__Exercise objective__: Restate the data that follows exactly as it stands, beginning with the first line and ending with the line that contains "ligase: murD (K3721_11540).".

Collected data entries:

Pathway: Peptidoglycan biosynthesis - Leisingera caerulea
KEGG pathway lcae00550
Organism: Leisingera caerulea (Prokaryotes > Bacteria > Alphaproteobacteria > Leisingera)
Class: Metabolism > Glycan biosynthesis and metabolism

Reactions:
  UDP-N-acetyl-alpha-D-glucosamine => UDP-N-acetyl-3-(1-carboxyvinyl)-D-glucosamine. Phosphoenolpyruvate + UDP-N-acetyl-alpha-D-glucosamine <=> UDP-N-acetyl-3-(1-carboxyvinyl)-D-glucosamine + Orthophosphate (R00660, EC 2.5.1.7). Catalysed by UDP-N-acetylglucosamine 1-carboxyvinyltransferase: murA (K3721_16110).
  UDP-N-acetyl-3-(1-carboxyvinyl)-D-glucosamine => UDP-N-acetylmuramate. UDP-N-acetylmuramate + NAD+ <=> UDP-N-acetyl-3-(1-carboxyvinyl)-D-glucosamine + NADH + H+ (R03191, EC 1.3.1.98). Catalysed by UDP-N-acetylmuramate dehydrogenase: murB (K3721_11495).
  UDP-N-acetylmuramate => UDP-N-acetylmuramoyl-L-alanine. ATP + UDP-N-acetylmuramate + L-Alanine <=> ADP + Orthophosphate + UDP-N-acetylmuramoyl-L-alanine (R03193, EC 6.3.2.8). Catalysed by UDP-N-acetylmuramate--alanine ligase: murC (K3721_11510).
  UDP-N-acetylmuramoyl-L-alanine => UDP-N-acetylmuramoyl-L-alanyl-D-glutamate. ATP + UDP-N-acetylmuramoyl-L-alanine + D-Glutamate <=> ADP + Orthophosphate + UDP-N-acetylmuramoyl-L-alanyl-D-glutamate (R02783, EC 6.3.2.9). Catalysed by UDP-N-acetylmuramoylalanine--D-glutamate ligase: murD (K3721_11540).
  UDP-N-acetylmuramoyl-L-alanyl-gamma-D-glutamyl-L-lysine + D-Alanyl-D-alanine => UDPMurNAc(oyl-L-Ala-D-gamma-Glu-L-Lys-D-Ala-D-Ala). ATP + UDP-N-acetylmuramoyl-L-alanyl-gamma-D-glutamyl-L-lysine + D-Alanyl-D-alanine <=> ADP + Orthophosphate + UDPMurNAc(oyl-L-Ala-D-gamma-Glu-L-Lys-D-Ala-D-Ala) (R04573, EC 6.3.2.10). Catalysed by UDP-N-acetylmuramoyl-tripeptide--D-alanyl-D-alanine ligase: murF (K3721_11555).
  UDPMurNAc(oyl-L-Ala-D-gamma-Glu-L-Lys-D-Ala-D-Ala) + di-trans,poly-cis-Undecaprenyl phosphate => MurAc(oyl-L-Ala-D-gamma-Glu-L-Lys-D-Ala-D-Ala)-diphospho-undecaprenol. UDPMurNAc(oyl-L-Ala-D-gamma-Glu-L-Lys-D-Ala-D-Ala) + di-trans,poly-cis-Undecaprenyl phosphate <=> UMP + MurAc(oyl-L-Ala-D-gamma-Glu-L-Lys-D-Ala-D-Ala)-diphospho-undecaprenol (R05629, EC 2.7.8.13). Catalysed by phospho-N-acetylmuramoyl-pentapeptide-transferase: mraY (K3721_11550).
  MurAc(oyl-L-Ala-D-gamma-Glu-L-Lys-D-Ala-D-Ala)-diphospho-undecaprenol => Undecaprenyl-diphospho-N-acetylmuramoyl-(N-acetylglucosamine)-L-alanyl-gamma-D-glutamyl-L-lysyl-D-alanyl-D-alanine. MurAc(oyl-L-Ala-D-gamma-Glu-L-Lys-D-Ala-D-Ala)-diphospho-undecaprenol + UDP-N-acetyl-alpha-D-glucosamine <=> Undecaprenyl-diphospho-N-acetylmuramoyl-(N-acetylglucosamine)-L-alanyl-gamma-D-glutamyl-L-lysyl-D-alanyl-D-alanine + UDP (R05662, EC 2.4.1.227). Catalysed by UDP-N-acetylglucosamine--N-acetylmuramyl-(pentapeptide) pyrophosphoryl-undecaprenol N-acetylglucosamine transferase: K3721_11515.
  UDP-N-acetylmuramoyl-L-alanyl-D-glutamate => UDP-N-acetylmuramoyl-L-alanyl-gamma-D-glutamyl-meso-2,6-diaminopimelate. ATP + UDP-N-acetylmuramoyl-L-alanyl-D-glutamate + meso-2,6-Diaminoheptanedioate <=> ADP + Orthophosphate + UDP-N-acetylmuramoyl-L-alanyl-gamma-D-glutamyl-meso-2,6-diaminopimelate (R02788, EC 6.3.2.13). Catalysed by UDP-N-acetylmuramoyl-L-alanyl-D-glutamate--2,6-diaminopimelate ligase: K3721_11560.
  UDP-N-acetylmuramoyl-L-alanyl-gamma-D-glutamyl-meso-2,6-diaminopimelate + D-Alanyl-D-alanine => UDP-N-acetylmuramoyl-L-alanyl-D-glutamyl-6-carboxy-L-lysyl-D-alanyl-D-alanine. ATP + UDP-N-acetylmuramoyl-L-alanyl-gamma-D-glutamyl-meso-2,6-diaminopimelate + D-Alanyl-D-alanine <=> ADP + Orthophosphate + UDP-N-acetylmuramoyl-L-alanyl-D-glutamyl-6-carboxy-L-lysyl-D-alanyl-D-alanine (R04617, EC 6.3.2.10). Catalysed by UDP-N-acetylmuramoyl-tripeptide--D-alanyl-D-alanine ligase: murF.
  UDP-N-acetylmuramoyl-L-alanyl-D-glutamyl-6-carboxy-L-lysyl-D-alanyl-D-alanine + di-trans,poly-cis-Undecaprenyl phosphate => Undecaprenyl-diphospho-N-acetylmuramoyl-L-alanyl-D-glutamyl-meso-2,6-diaminopimeloyl-D-alanyl-D-alanine. UDP-N-acetylmuramoyl-L-alanyl-D-glutamyl-6-carboxy-L-lysyl-D-alanyl-D-alanine + di-trans,poly-cis-Undecaprenyl phosphate <=> UMP + Undecaprenyl-diphospho-N-acetylmuramoyl-L-alanyl-D-glutamyl-meso-2,6-diaminopimeloyl-D-alanyl-D-alanine (R05630, EC 2.7.8.13). Catalysed by phospho-N-acetylmuramoyl-pentapeptide-transferase: mraY.
  Undecaprenyl-diphospho-N-acetylmuramoyl-L-alanyl-D-glutamyl-meso-2,6-diaminopimeloyl-D-alanyl-D-alanine => Undecaprenyl-diphospho-N-acetylmuramoyl-(N-acetylglucosamine)-L-alanyl-D-glutamyl-meso-2,6-diaminopimeloyl-D-alanyl-D-alanine. Undecaprenyl-diphospho-N-acetylmuramoyl-L-alanyl-D-glutamyl-meso-2,6-diaminopimeloyl-D-alanyl-D-alanine + UDP-N-acetyl-alpha-D-glucosamine <=> Undecaprenyl-diphospho-N-acetylmuramoyl-(N-acetylglucosamine)-L-alanyl-D-glutamyl-meso-2,6-diaminopimeloyl-D-alanyl-D-alanine + UDP (R05032, EC 2.4.1.227). Catalysed by UDP-N-acetylglucosamine--N-acetylmuramyl-(pentapeptide) pyrophosphoryl-undecaprenol N-acetylglucosamine transferase: K3721_11515.
  UDP-N-acetyl-3-(1-carboxyvinyl)-D-glucosamine => UDP-N-acetylmuramate. UDP-N-acetylmuramate + NADP+ <=> UDP-N-acetyl-3-(1-carboxyvinyl)-D-glucosamine + NADPH + H+ (R03192, EC 1.3.1.98). Catalysed by UDP-N-acetylmuramate dehydrogenase: murB.
  D-Alanine <=> D-Alanyl-D-alanine. ATP + 2 D-Alanine <=> ADP + Orthophosphate + D-Alanyl-D-alanine (R01150, EC 6.3.2.4). Catalysed by D-alanine-D-alanine ligase: K3721_11490.
  trans,trans-Farnesyl diphosphate => di-trans,poly-cis-Undecaprenyl diphosphate. trans,trans-Farnesyl diphosphate + 8 Isopentenyl diphosphate <=> di-trans,poly-cis-Undecaprenyl diphosphate + 8 Diphosphate (R06447, EC 2.5.1.31). Catalysed by undecaprenyl diphosphate synthase: K3721_09375.
  di-trans,poly-cis-Undecaprenyl diphosphate => di-trans,poly-cis-Undecaprenyl phosphate. di-trans,poly-cis-Undecaprenyl diphosphate + H2O <=> di-trans,poly-cis-Undecaprenyl phosphate + Orthophosphate (R05627, EC 3.6.1.27). Catalysed by undecaprenyl-diphosphatase: K3721_17840.

Other genes on the map:
  mtgA (K3721_17865): monofunctional biosynthetic peptidoglycan transglycosylase [K03814; EC 2.4.99.28]
  K3721_10500: PBP1A family penicillin-binding protein [K05366; EC 2.4.99.28, 3.4.16.4]
  pbpC (K3721_16645): penicillin-binding protein 1C [K05367; EC 2.4.99.28]
  mrdA (K3721_15060): penicillin-binding protein 2 [K05515; EC 3.4.16.4]
  K3721_11565: penicillin-binding protein 2 [K03587; EC 3.4.16.4]
  K3721_12590: D-alanyl-D-alanine carboxypeptidase [K07258; EC 3.4.16.4]
  dacB (K3721_14825): D-alanyl-D-alanine carboxypeptidase/D-alanyl-D-alanine-endopeptidase [K07259; EC 3.4.16.4, 3.4.21.-]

__Exercise result__:
Pathway: Peptidoglycan biosynthesis - Leisingera caerulea
KEGG pathway lcae00550
Organism: Leisingera caerulea (Prokaryotes > Bacteria > Alphaproteobacteria > Leisingera)
Class: Metabolism > Glycan biosynthesis and metabolism

Reactions:
  UDP-N-acetyl-alpha-D-glucosamine => UDP-N-acetyl-3-(1-carboxyvinyl)-D-glucosamine. Phosphoenolpyruvate + UDP-N-acetyl-alpha-D-glucosamine <=> UDP-N-acetyl-3-(1-carboxyvinyl)-D-glucosamine + Orthophosphate (R00660, EC 2.5.1.7). Catalysed by UDP-N-acetylglucosamine 1-carboxyvinyltransferase: murA (K3721_16110).
  UDP-N-acetyl-3-(1-carboxyvinyl)-D-glucosamine => UDP-N-acetylmuramate. UDP-N-acetylmuramate + NAD+ <=> UDP-N-acetyl-3-(1-carboxyvinyl)-D-glucosamine + NADH + H+ (R03191, EC 1.3.1.98). Catalysed by UDP-N-acetylmuramate dehydrogenase: murB (K3721_11495).
  UDP-N-acetylmuramate => UDP-N-acetylmuramoyl-L-alanine. ATP + UDP-N-acetylmuramate + L-Alanine <=> ADP + Orthophosphate + UDP-N-acetylmuramoyl-L-alanine (R03193, EC 6.3.2.8). Catalysed by UDP-N-acetylmuramate--alanine ligase: murC (K3721_11510).
  UDP-N-acetylmuramoyl-L-alanine => UDP-N-acetylmuramoyl-L-alanyl-D-glutamate. ATP + UDP-N-acetylmuramoyl-L-alanine + D-Glutamate <=> ADP + Orthophosphate + UDP-N-acetylmuramoyl-L-alanyl-D-glutamate (R02783, EC 6.3.2.9). Catalysed by UDP-N-acetylmuramoylalanine--D-glutamate ligase: murD (K3721_11540).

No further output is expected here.